▸ **ACTIVITY**
Would you transcribe all of the entries that follow, word for word?

Dataset entries:
# CPC006 NOMO1 6H-curcubitacin i-10.0

Organism: Homo sapiens
Source: Enrichr library LINCS L1000 Chem Pert
Set type: genes differentially expressed after treatment with a drug or compound
Resource: https://clue.io/

Up-regulated or higher (170):
ETV2, FBXL12, DPM2, CPD, CREB1, CAPN10, RFC5, ZWINT, HNF4G, DICER1, PCM1, ANP32A, SMC1A, CPED1, TJAP1, CDH3, EPHA3, PTK2B, NPHS1, CGGBP1, MPC2, ANKRA2, DNAH9, ADCYAP1, CDC40,
DCTD, ODR4, CCNF, C2CD2L, CUL9, ASRGL1, REG1CP, ATP6AP2, PRPF18, CYLD, PLCE1, EOLA1, GSTA3, ITGB1BP1, ACTG1, AASS, KAT8, PPP1CC, KIF5C, KANSL2, SLC25A13, PXMP2, ZXDB, CDV3, ERLIN1,
CACNG5, CCL25, FAM131B, FOXJ2, STX1A, P4HA2, HEY1, BRINP2, ESR1, CAP1, PPM1H, CHD8, GPC1, DCAF10, CFH, CAPRIN1, AIRIM, FGF5, NPRL2, HSP90B1, ADH5, CDHR1, DTL, FBXL6, CD4,
ST8SIA3, PPFIBP2, CLDN7, CD33, NEMP1, PAX4, AP2S1, JPT2, KLHL21, TRIM13, KXD1, TCERG1, EFNB2, CPA4, JUN, SLC27A3, HIGD1B, IL4R, GPC4, MELK, SLC19A4P, RBM15B, HLF, WASHC4, CEP85,
RFC2, ZW10, IGHM, BABAM2, HAX1, GYS1, PHGDH, BAP1, E2F3, CYP2W1, UBQLN2, MPIG6B, NPRL3, GLUL, C2CD5, TLCD3A, MAIP1, CEP76, ARHGEF3, SNCA, DOCK4, GJB3, C11ORF48, PPIA, MNAT1,
HBB, FBXO9, GRID2, SORBS3, DMWD, EDEM3, ANXA11, CDK11A, BCL2L14, UBE2C, SYNGR3, AQP1, ALMS1, DOCK6, GOLGB1, NRXN3, HLA-C, ARID1A, NREP, CTBP1, ERAP1, POLE2, MARS1, LSM14A, SYK,
EPOR, EI24, LOXL1, ZNF586, DNAJB4, PKP3, CT62, CAV1, VWA7, ZSWIM1, DDX28, HOXD1, CCR9, FOXC2, HOMER2, RITA1, OGFRL1, CATSPERG, APEH, DLEU2

Down-regulated or lower (72):
ABCG1, ABHD5, ABI2, ACKR4, ADAM3A, APOA1, ARAP2, ARFGEF1, ARIH2, ARL6IP4, ARMH3, BIRC3, CANT1, CASKIN2, CCDC85B, CCHCR1, CD40, CDH2, CDKL3, CDKN1A, CEP135, CFLAR, CHD3, CLCNKB, CLN3,
CNOT4, DEPDC5, DPF2, DSP, DUSP7, EFCAB14, ELK4, EPRS1, ERG28, ERGIC3, EYA2, GTF3A, GUSBP11, HAND2, HR44, IARS2, ICAM3, IKBKE, IL15, INPP5B, LAMB4, LPAR2, MAPKAPK2, MTMR8, NR5A1,
OCM2, OPRM1, PCM1, PIK3C3, PLAC4, PPIG, PPY, PRR16, RECK, RPAP1, RREB1, SLC26A1, SMARCC1, SMNDC1, SOX11, TAF6, TMT1A, TSLIG2, TSPAN4, UBE3C, WSB1, XBP1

▸ **ANSWER TO THIS EXERCISE**
# CPC006 NOMO1 6H-curcubitacin i-10.0

Organism: Homo sapiens
Source: Enrichr library LINCS L1000 Chem Pert
Set type: genes differentially expressed after treatment with a drug or compound
Resource: https://clue.io/

Up-regulated or higher (170):
ETV2, FBXL12, DPM2, CPD, CREB1, CAPN10, RFC5, ZWINT, HNF4G, DICER1, PCM1, ANP32A, SMC1A, CPED1, TJAP1, CDH3, EPHA3, PTK2B, NPHS1, CGGBP1, MPC2, ANKRA2, DNAH9, ADCYAP1, CDC40,
DCTD, ODR4, CCNF, C2CD2L, CUL9, ASRGL1, REG1CP, ATP6AP2, PRPF18, CYLD, PLCE1, EOLA1, GSTA3, ITGB1BP1, ACTG1, AASS, KAT8, PPP1CC, KIF5C, KANSL2, SLC25A13, PXMP2, ZXDB, CDV3, ERLIN1,
CACNG5, CCL25, FAM131B, FOXJ2, STX1A, P4HA2, HEY1, BRINP2, ESR1, CAP1, PPM1H, CHD8, GPC1, DCAF10, CFH, CAPRIN1, AIRIM, FGF5, NPRL2, HSP90B1, ADH5, CDHR1, DTL, FBXL6, CD4,
ST8SIA3, PPFIBP2, CLDN7, CD33, NEMP1, PAX4, AP2S1, JPT2, KLHL21, TRIM13, KXD1, TCERG1, EFNB2, CPA4, JUN, SLC27A3, HIGD1B, IL4R, GPC4, MELK, SLC19A4P, RBM15B, HLF, WASHC4, CEP85,
RFC2, ZW10, IGHM, BABAM2, HAX1, GYS1, PHGDH, BAP1, E2F3, CYP2W1, UBQLN2, MPIG6B, NPRL3, GLUL, C2CD5, TLCD3A, MAIP1, CEP76, ARHGEF3, SNCA, DOCK4, GJB3, C11ORF48, PPIA, MNAT1,
HBB, FBXO9, GRID2, SORBS3, DMWD, EDEM3, ANXA11, CDK11A, BCL2L14, UBE2C, SYNGR3, AQP1, ALMS1, DOCK6, GOLGB1, NRXN3, HLA-C, ARID1A, NREP, CTBP1, ERAP1, POLE2, MARS1, LSM14A, SYK,
EPOR, EI24, LOXL1, ZNF586, DNAJB4, PKP3, CT62, CAV1, VWA7, ZSWIM1, DDX28, HOXD1, CCR9, FOXC2, HOMER2, RITA1, OGFRL1, CATSPERG, APEH, DLEU2

Down-regulated or lower (72):
ABCG1, ABHD5, ABI2, ACKR4, ADAM3A, APOA1, ARAP2, ARFGEF1, ARIH2, ARL6IP4, ARMH3, BIRC3, CANT1, CASKIN2, CCDC85B, CCHCR1, CD40, CDH2, CDKL3, CDKN1A, CEP135, CFLAR, CHD3, CLCNKB, CLN3,
CNOT4, DEPDC5, DPF2, DSP, DUSP7, EFCAB14, ELK4, EPRS1, ERG28, ERGIC3, EYA2, GTF3A, GUSBP11, HAND2, HR44, IARS2, ICAM3, IKBKE, IL15, INPP5B, LAMB4, LPAR2, MAPKAPK2, MTMR8, NR5A1,
OCM2, OPRM1, PCM1, PIK3C3, PLAC4, PPIG, PPY, PRR16, RECK, RPAP1, RREB1, SLC26A1, SMARCC1, SMNDC1, SOX11, TAF6, TMT1A, TSLIG2, TSPAN4, UBE3C, WSB1, XBP1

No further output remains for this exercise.